Friday, January 05, 2007

Who is a Church father?

Basing itself on passages from the New Testament, this online article from the 1917 edition of The Catholic Encyclopedia described a Church father as "a teacher of spiritual things, by whose means the soul of man is born again into the likeness of Christ."

It goes on to note that in the Western Church, the last of the Church fathers was St. Gregory the Great (d. 604) and in the East St. John Damascene (d. ca. 754) was the last. It goes on to note that, for some in the West, the line of the fathers extends as far as St. Bernard of Clairvaux (d. 1153).

However, it quickly dismisses such a notion saying that the limits of the period of the fathers into the high Middle Ages is "evidently too wide."

I would tend to agree. As with defining just about any category, the broader the definition becomes, the less meaning that it really has.

That having been said, if my own preferences in reading the works of those who are teacherrs of spiritual things would be a guide in determining who is a Church father, I would certainly include John Henry Cardinal Newman (1801-1891).

Now for general usage, that is certainly stretching the limits of the period of the fathers too far. But in my own experience, his works have certainly been a means by which my soul is born again into the likeness of Christ.

Granting that different people respond to different writers in different ways, I still would not hestitate to recommend the writings of Cardinal Newman, who may be now on the verge of being beatified, to anyone who wishes to grow both in the knowledge of the faith but also in how that knowledge is to be applied to the way the faith is lived out from day to day.

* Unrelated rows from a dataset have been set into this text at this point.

Organism: Rickettsia massiliae (strain Mtu5)

Member: UDP-3-O-acylglucosamine N-acyltransferase, gene lpxD (RMA_0008), UniProt A8F0C5, EC 2.3.1.191
  a UDP-3-O-[(3R)-3-hydroxyacyl]-alpha-D-glucosamine + a (3R)-hydroxyacyl-[ACP] = a UDP-2-N,3-O-bis[(3R)-3-hydroxyacyl]-alpha-D-glucosamine + holo-[ACP] + H(+) [RHEA:53836]
  Function: Catalyzes the N-acylation of UDP-3-O-acylglucosamine using 3-hydroxyacyl-ACP as the acyl donor. Is involved in the biosynthesis of lipid A, a phosphorylated glycolipid that anchors the lipopolysaccharide to the outer membrane of the cell.
  Evidence for the pathway: by sequence model

Pathway: LPS lipid A biosynthesis (bacterial outer membrane biogenesis) in Rickettsia massiliae (strain Mtu5).
LPS lipid A biosynthesis in Clostridium kluyveri (strain ATCC 8527 / DSM 555 / NBRC 12016 / NCIMB 10680 / K1)

Class: Bacterial outer membrane biogenesis

Member: Bifunctional protein GlmU, gene glmU (CKL_0146), UniProt A5N4I5, EC 2.7.7.23, 2.3.1.157
  alpha-D-glucosamine 1-phosphate + acetyl-CoA = N-acetyl-alpha-D-glucosamine 1-phosphate + CoA + H(+) [RHEA:13725]
  N-acetyl-alpha-D-glucosamine 1-phosphate + UTP + H(+) = UDP-N-acetyl-alpha-D-glucosamine + diphosphate [RHEA:13509]
  Cofactors: Mg(2+)
  Location: Cytoplasm
  Function: Catalyzes the last two sequential reactions in the de novo biosynthetic pathway for UDP-N-acetylglucosamine (UDP-GlcNAc). The C-terminal domain catalyzes the transfer of acetyl group from acetyl coenzyme A to glucosamine-1-phosphate (GlcN-1-P) to produce N-acetylglucosamine-1-phosphate (GlcNAc-1-P), which is converted into UDP-GlcNAc by the transfer of uridine 5-monophosphate (from uridine 5-triphosphate), a reaction catalyzed by the N-terminal domain.
  Evidence for the pathway: by sequence model
Organism: Haemophilus influenzae (strain ATCC 51907 / DSM 11121 / KW20 / Rd)

Member: Bifunctional protein GlmU, gene glmU (HI_0642), UniProt P43889, EC 2.7.7.23, 2.3.1.157
  alpha-D-glucosamine 1-phosphate + acetyl-CoA = N-acetyl-alpha-D-glucosamine 1-phosphate + CoA + H(+) [RHEA:13725]
  N-acetyl-alpha-D-glucosamine 1-phosphate + UTP + H(+) = UDP-N-acetyl-alpha-D-glucosamine + diphosphate [RHEA:13509]
  Cofactors: Mg(2+)
  Location: Cytoplasm
  Evidence for the pathway: by sequence model
Member: Lipid-A-disaccharide synthase, gene lpxB (HI_1060), UniProt P45011, EC 2.4.1.182
  a lipid X + a UDP-2-N,3-O-bis[(3R)-3-hydroxyacyl]-alpha-D-glucosamine = a lipid A disaccharide + UDP + H(+) [RHEA:67828]
  Function: Condensation of UDP-2,3-diacylglucosamine and 2,3-diacylglucosamine-1-phosphate to form lipid A disaccharide, a precursor of lipid A, a phosphorylated glycolipid that anchors the lipopolysaccharide to the outer membrane of the cell.
Member: UDP-3-O-acylglucosamine N-acyltransferase, gene lpxD (HI_0915), UniProt P43888, EC 2.3.1.191
  a UDP-3-O-[(3R)-3-hydroxyacyl]-alpha-D-glucosamine + a (3R)-hydroxyacyl-[ACP] = a UDP-2-N,3-O-bis[(3R)-3-hydroxyacyl]-alpha-D-glucosamine + holo-[ACP] + H(+) [RHEA:53836]
  Evidence for the pathway: by sequence model

Pathway: LPS lipid A biosynthesis (bacterial outer membrane biogenesis) in Haemophilus influenzae (strain ATCC 51907 / DSM 11121 / KW20 / Rd).
Genome Sequencing of Amomum tsao-ko Provides Novel Insight Into Its Volatile Component Biosynthesis
Genome Sequencing of Amomum tsao-ko Provides Novel Insight Into Its Volatile Component Biosynthesis. Fenghui Sun, et al. Front Plant Sci. 2022;13:904178. PMC9198571, F5

Schematic diagram of MEP and MVA pathways (). Each solid arrow represents a biosynthetic reaction step, and dashed arrows represent multiple-step reactions. HMGR: 3-hydroxy-3-methylglutary-CoA reductase, MVA: mevalonate, DMAPP: dimethylallyl pyrophosphate, IPP: isopentenyl pyrophosphate, DXP: 1-deoxy-D-xylulose-5-phosphate, DXR: 1-deoxy-D-xylulose-5-phosphate reductoisomerase, MEP: 2C-methyl-D-erythritol 4-phosphate pathway, GGPP: geranylgeranyl pyrophosphate.
Reaction: (E)-4-coumaroyl-CoA + 2-oxoglutarate + O2 = CO2 + succinate + (E)-2,4-dihydroxycinnamoyl-CoA
Mass and charge balanced.

The same reaction in each source database:
- KEGG: p-Coumaroyl-CoA + 2-Oxoglutarate + Oxygen <=> 2,4-Dihydroxycinnamoyl-CoA + Succinate + CO2
- MetaCyc: (E)-4-coumaroyl-CoA + 2-oxoglutarate + dioxygen => 2,4-dihydroxycinnamoyl-CoA + succinate + CO2
- Rhea: (E)-4-coumaroyl-CoA + 2-oxoglutarate + O2 = (E)-2,4-dihydroxycinnamoyl-CoA + succinate + CO2
- ModelSEED: O2 + 2-Oxoglutarate + 4-Coumaroyl-CoA = CO2 + Succinate + 2,4-dihydroxycinnamoyl-CoA

Names: (2E)-3-(4-hydroxyphenyl)prop-2-enoyl-CoA,2-oxoglutarate:oxygen oxidoreductase (2-hydroxylating); 4-coumaroyl-CoA ortho-hydroxylase; 4-coumaroyl-CoA 2'-hydroxylase; RXN-12963.c; trans-4-coumaroyl-CoA 2'-hydroxylase
EC numbers: 1.14.11.-; 1.14.11.62 (trans-4-coumaroyl-CoA 2'-hydroxylase)
Source identifiers: KEGG R12306, MetaCyc RXN-12963, Rhea 57868, ModelSEED rxn23277
MetaNetX MNXR117824
Receptor: ACBP6
Organism: Arabidopsis thaliana
Protein name: Acyl-CoA-binding domain-containing protein 6

Ligands in cell-cell communication lists:
- ACBP3 (Acyl-CoA-binding domain-containing protein 3): listed by PlantPhoneDB; from STRING
- CLE3 (CLAVATA3/ESR (CLE)-related protein 3): listed by PlantPhoneDB; from IntAct; from BIOGRID
1,2,3,4-tetrahydroisoquinoline
Homo sapiens, Comparative Toxicogenomics Database, MeSH C014843

1,2,3,4-tetrahydroisoquinoline analog binds to protein:
- DRD3 (PMID 15185375)

1,2,3,4-tetrahydroisoquinoline analog results in decreased activity of protein:
- MAOB (PMID 2296014)

1,2,3,4-tetrahydroisoquinoline results in decreased activity of protein:
- MAOB (PMID 2296014)

Interactions in context:
- IL6 protein results in decreased susceptibility to 1,2,3,4-tetrahydroisoquinoline (PMID 14737019)
L-amino-acid oxidase (IL4I1, UniProt Q96RQ9)

Organism: Homo sapiens
Cofactors: FAD
EC: 1.4.3.2

Function:
Lysosomal L-amino-acid oxidase with highest specific activity with phenylalanine. May play a role in lysosomal antigen processing and presentation (By similarity).

Reactions catalysed:
L-Aspartic acid + Water + Oxygen <=> Oxalacetic acid + Ammonia + Hydrogen peroxide
L-Methionine + Water + Oxygen => 2-Oxo-4-methylthiobutanoic acid + Ammonia + Hydrogen peroxide
L-Phenylalanine + Water + Oxygen => Phenylpyruvic acid + Ammonia + Hydrogen peroxide
L-Tyrosine + Water + Oxygen => 4-Hydroxyphenylpyruvic acid + Ammonia + Hydrogen peroxide
Purine metabolsm in Acetobacter pomorum
Subsystem of Ankrah2021 - Genome scale metabolic model of Drosophila gut microbe Acetobacter pomorum (BioModels MODEL2002040003), a genome-scale metabolic model of Acetobacter pomorum. It holds 1 reaction and 1 gene.

- Adenine + 5-Phospho-alpha-D-ribose 1-diphosphate -> AMP + Diphosphate in the cytoplasm. Adenine phosphoribosyltransferase (EC 2.4.2.7), encoded by ApDm4_2474.
A KEGG ortholog group

Reactions catalysed:
  Acetyl-CoA + Glycine <=> CoA + L-2-Amino-3-oxobutanoic acid (R00371)

Pathways:
  Glycine, serine and threonine metabolism (map00260)
  Metabolic pathways (map01100)

Functional classification:
  KEGG Orthology (KO) > Brite Hierarchies > Protein families: metabolism > Amino acid related enzymes
  Enzymes > 2. Transferases > 2.3  Acyltransferases > 2.3.1  Transferring groups other than aminoacyl groups > 2.3.1.29  this ortholog
  Amino acid related enzymes > Aminotransferase (transaminase) > Class II

Name of this ortholog: glycine C-acetyltransferase
KEGG ortholog K00639
Symbol: kbl, GCAT
EC: 2.3.1.29

Genes in model organisms:
  Homo sapiens (human): GCAT
  Mus musculus (house mouse): Gcat
  Drosophila melanogaster (fruit fly): Gcat
  Caenorhabditis elegans (nematode): T25B9.1
  Escherichia coli K-12 MG1655: kbl
  Bacillus subtilis subsp. subtilis 168: kbl
  Rattus norvegicus (rat): Gcat
  Danio rerio (zebrafish): gcat

Cross-references:
  COG: COG0156
  GO: 0008890

References:
  Edgar AJ and Polak JM. Molecular cloning of the human and murine 2-amino-3-ketobutyrate coenzyme A ligase cDNAs. Eur J Biochem 267:1805-12 (2000) doi:10.1046/j.1432-1327.2000.01175.x
Suloctidil
Homo sapiens, Comparative Toxicogenomics Database, MeSH D013468

Suloctidil results in increased expression of mRNA:
- ATF3, HMOX1, MT1M, MT2A (PMID 32661532)

Suloctidil results in decreased activity of protein:
- CYP1B1 (PMID 33814510)

Interactions in context:
- MTF1 protein affects the reaction [Suloctidil results in increased expression of MT1M mRNA] (PMID 32661532)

To that end, I heartily refer those interested in reading the works of Newman (both before he became Catholic in 1845 as well as those subsequent to his reception into the full communion of the Church) to the Web site, The Newman Reader, maintained by the National Institute for Newman Studies.

Cardinal Newman was a prolific writer and I believe that all of his published writings as well as biographic material about him in the public domain are all housed at this terrificly useful site. Visit it and enjoy the spiritual insights to be gained from this father (?) of the Church.